A discretionary fiscal policy is a government policy that changes government spending or taxes. Its purpose is to expand or shrink the economy as needed.
The output is determined by the level of Aggregate Demand (AD), so a discretionary fiscal policy can be used to increase Aggregate Demand and thus also increase the output. This measure would help to close the deflationary gap.
Discretionary Fiscal Policy is a demand-side policy that uses government spending and taxation policy to influence aggregate demand.
Contractionary Discretionary Fiscal Policy
When an economy is in a state where growth is getting out of control and therefore causing inflation and asset price bubbles, a contractionary fiscal policy can be used to rein in the inflation to a more sustainable level. A Contractionary Discretionary Policy will lower government spending and/or increase taxation. This policy will shift Aggregate Demand to the left (a decrease).

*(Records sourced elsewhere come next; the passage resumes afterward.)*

UDP-MurNAc biosynthesis, Fru-6P => UDP-MurNAc (module M00995, complete in this genome)
1. D-Fructose 6-phosphate <=> D-Glucosamine 6-phosphate. Reaction R00768. No gene of this genome is placed on this step.
2. D-Glucosamine 6-phosphate <=> alpha-D-Glucosamine 1-phosphate. Reaction R02060. No gene of this genome is placed on this step.
3. alpha-D-Glucosamine 1-phosphate <=> N-Acetyl-alpha-D-glucosamine 1-phosphate. Acetyl-CoA + alpha-D-Glucosamine 1-phosphate <=> CoA + N-Acetyl-alpha-D-glucosamine 1-phosphate (R05332, EC 2.3.1.157). Catalysed by bifunctional UDP-N-acetylglucosamine pyrophosphorylase / glucosamine-1-phosphate N-acetyltransferase: glmU (GKR98_06220).
4. N-Acetyl-alpha-D-glucosamine 1-phosphate <=> UDP-N-acetyl-alpha-D-glucosamine. UTP + N-Acetyl-alpha-D-glucosamine 1-phosphate <=> Diphosphate + UDP-N-acetyl-alpha-D-glucosamine (R00416, EC 2.7.7.23). Catalysed by bifunctional UDP-N-acetylglucosamine pyrophosphorylase / glucosamine-1-phosphate N-acetyltransferase: glmU.
5. UDP-N-acetyl-alpha-D-glucosamine <=> UDP-N-acetyl-3-(1-carboxyvinyl)-D-glucosamine. Phosphoenolpyruvate + UDP-N-acetyl-alpha-D-glucosamine <=> UDP-N-acetyl-3-(1-carboxyvinyl)-D-glucosamine + Orthophosphate (R00660, EC 2.5.1.7). Catalysed by UDP-N-acetylglucosamine 1-carboxyvinyltransferase: murA (GKR98_02510).
6. UDP-N-acetyl-3-(1-carboxyvinyl)-D-glucosamine <=> UDP-N-acetylmuramate. UDP-N-acetylmuramate + NAD+ <=> UDP-N-acetyl-3-(1-carboxyvinyl)-D-glucosamine + NADH + H+ (R03191, EC 1.3.1.98). Catalysed by UDP-N-acetylmuramate dehydrogenase: murB (GKR98_08245). Alternatively: UDP-N-acetylmuramate + NADP+ <=> UDP-N-acetyl-3-(1-carboxyvinyl)-D-glucosamine + NADPH + H+ (R03192, EC 1.3.1.98). Catalysed by UDP-N-acetylmuramate dehydrogenase: murB.

Shikimate pathway, phosphoenolpyruvate + erythrose-4P => chorismate (module M00022, complete in this genome)
1. Phosphoenolpyruvate + D-Erythrose 4-phosphate <=> 2-Dehydro-3-deoxy-D-arabino-heptonate 7-phosphate. Phosphoenolpyruvate + D-Erythrose 4-phosphate + H2O <=> 2-Dehydro-3-deoxy-D-arabino-heptonate 7-phosphate + Orthophosphate (R01826, EC 2.5.1.54). Catalysed by 3-deoxy-7-phosphoheptulonate synthase: GKR98_04930.
2. 2-Dehydro-3-deoxy-D-arabino-heptonate 7-phosphate <=> 3-Dehydroquinate. Reaction R03083. No gene of this genome is placed on this step.
3. 3-Dehydroquinate <=> 3-Dehydroshikimate. 3-Dehydroquinate <=> 3-Dehydroshikimate + H2O (R03084, EC 4.2.1.10). Catalysed by 3-dehydroquinate dehydratase II: aroQ (GKR98_05000).
4. 3-Dehydroshikimate <=> Shikimate. Reaction R02413. No gene of this genome is placed on this step.
5. Shikimate <=> Shikimate 3-phosphate. Reaction R02412. No gene of this genome is placed on this step.
6. Shikimate 3-phosphate <=> 5-O-(1-Carboxyvinyl)-3-phosphoshikimate. Phosphoenolpyruvate + Shikimate 3-phosphate <=> Orthophosphate + 5-O-(1-Carboxyvinyl)-3-phosphoshikimate (R03460, EC 2.5.1.19). Catalysed by 3-phosphoshikimate 1-carboxyvinyltransferase: aroA (GKR98_01200).
7. 5-O-(1-Carboxyvinyl)-3-phosphoshikimate <=> Chorismate. 5-O-(1-Carboxyvinyl)-3-phosphoshikimate <=> Chorismate + Orthophosphate (R01714, EC 4.2.3.5). Catalysed by chorismate synthase: aroC (GKR98_11525).

Ornithine biosynthesis, glutamate => ornithine (module M00028, complete in this genome)
1. L-Glutamate <=> N-Acetyl-L-glutamate. Acetyl-CoA + L-Glutamate <=> CoA + N-Acetyl-L-glutamate (R00259, EC 2.3.1.1). Catalysed by glutamate N-acetyltransferase / amino-acid N-acetyltransferase: argJ (GKR98_15000).
2. N-Acetyl-L-glutamate <=> N-Acetyl-L-glutamate 5-phosphate. ATP + N-Acetyl-L-glutamate <=> ADP + N-Acetyl-L-glutamate 5-phosphate (R02649, EC 2.7.2.8). Catalysed by acetylglutamate kinase: argB (GKR98_00690).
3. N-Acetyl-L-glutamate 5-phosphate <=> N-Acetyl-L-glutamate 5-semialdehyde. Reaction R03443. No gene of this genome is placed on this step.
4. N-Acetyl-L-glutamate 5-semialdehyde <=> N-Acetylornithine. Reaction R02283. No gene of this genome is placed on this step.
5. N-Acetylornithine <=> L-Ornithine. N-Acetylornithine + H2O <=> Acetate + L-Ornithine (R00669, EC 3.5.1.16). Catalysed by acetylornithine deacetylase: argE (GKR98_02395). Alternatively: N-Acetylornithine + L-Glutamate <=> L-Ornithine + N-Acetyl-L-glutamate (R02282, EC 2.3.1.35). Catalysed by glutamate N-acetyltransferase / amino-acid N-acetyltransferase: argJ.

Pyrimidine degradation, uracil => beta-alanine, thymine => 3-aminoisobutanoate (module M00046, complete in this genome)
1. Uracil <=> 5,6-Dihydrouracil. 5,6-Dihydrouracil + NAD+ <=> Uracil + NADH + H+ (R00977, EC 1.3.1.1). Catalysed by dihydropyrimidine dehydrogenase (NAD+) subunit PreA: preA (GKR98_08100).
2. 5,6-Dihydrouracil <=> 3-Ureidopropionate. 5,6-Dihydrouracil + H2O <=> 3-Ureidopropionate (R02269, EC 3.5.2.2). Catalysed by dihydropyrimidinase: hydA (GKR98_00850), hydA (GKR98_08075).
3. 3-Ureidopropionate <=> beta-Alanine. Reaction R00905. No gene of this genome is placed on this step.
4. New starting compound: Thymine <=> (R)-5,6-Dihydrothymine. (R)-5,6-Dihydrothymine + NAD+ <=> Thymine + NADH + H+ (R11026, EC 1.3.1.1). Catalysed by dihydropyrimidine dehydrogenase (NAD+) subunit PreA: preA.
5. (R)-5,6-Dihydrothymine <=> (R)-3-Ureidoisobutyrate. (R)-5,6-Dihydrothymine + H2O <=> (R)-3-Ureidoisobutyrate (R03055, EC 3.5.2.2). Catalysed by dihydropyrimidinase: hydA.
6. (R)-3-Ureidoisobutyrate <=> (R)-3-Amino-2-methylpropanoate. Reaction R04666. No gene of this genome is placed on this step.

Citrate cycle, first carbon oxidation, oxaloacetate => 2-oxoglutarate (module M00010, complete in this genome)
1. Oxaloacetate + Acetyl-CoA <=> Citrate. Citrate + CoA <=> Acetyl-CoA + H2O + Oxaloacetate (R00351, EC 2.3.3.1). Catalysed by citrate synthase: gltA (GKR98_05395).
2. Citrate <=> Isocitrate. Citrate <=> cis-Aconitate + H2O (R01325, EC 4.2.1.3). Catalysed by aconitate hydratase A / 2-methylisocitrate dehydratase: acnA (GKR98_01495), acnA (GKR98_04000). Then: Isocitrate <=> cis-Aconitate + H2O (R01900, EC 4.2.1.3). Catalysed by aconitate hydratase A / 2-methylisocitrate dehydratase: acnA. Alternatively: Citrate <=> Isocitrate (R01324, EC 4.2.1.3). Catalysed by aconitate hydratase A / 2-methylisocitrate dehydratase: acnA.
3. Isocitrate <=> 2-Oxoglutarate. Reaction R01899 then R00268 or R00267 or R00709. No gene of this genome is placed on this step.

A fiscal policy is said to be tight or contractionary when revenue is higher than spending (i.e., the government budget is in surplus) and loose or expansionary when spending is higher than revenue (i.e., the budget is in deficit). The focus is not on the level of the deficit, but on the change in the deficit. A reduction of the deficit from $200 billion to $100 billion is said to be contractionary fiscal policy, even though the budget is still in deficit.
Expansionary Discretionary Fiscal Policy
Since, Aggregate Demand = Consumption + Investment + Government Spending + Net Exports, an Expansionary Policy will shift Aggregate Demand to the right. This kind of policy involves decreasing taxes and/or increasing government spending.
An Expansionary Discretionary Fiscal Policy is typically used in a recession. A decrease in taxation will lead to people having more money and consuming more. This should also increase aggregate demand and could lead to higher economic growth. However, it can also lead to inflation because of the higher demand in the economy.
Criticisms of Discretionary Fiscal Policy
1. Time Lag
Fiscal Policy is characterized by a time lag, which is the time between implementation of a policy and the actual effects being felt in the economy.
2. Expansionary Bias
It has an expansionary bias, no government or politician would implement a contractionary policy, so this means that expenditure will keep rising and taxes would probably not rise too.
Contractionary policy is difficult to implement because no one wants cuts in spending; education, defense, and health. It also can’t be maintained indefinitely. It is considered to be a short term tool.
4. Trade Deficit
Expansionary fiscal policy can lead to a higher trade deficit, as higher income leads to more expenditure on imports and a higher negative trade balance.
5. Crowding Out
An expansionary policy may lead to crowding out. Crowding out occurs when a big government borrows money which leads to higher interest rates for the private sector, which leads to less private investment.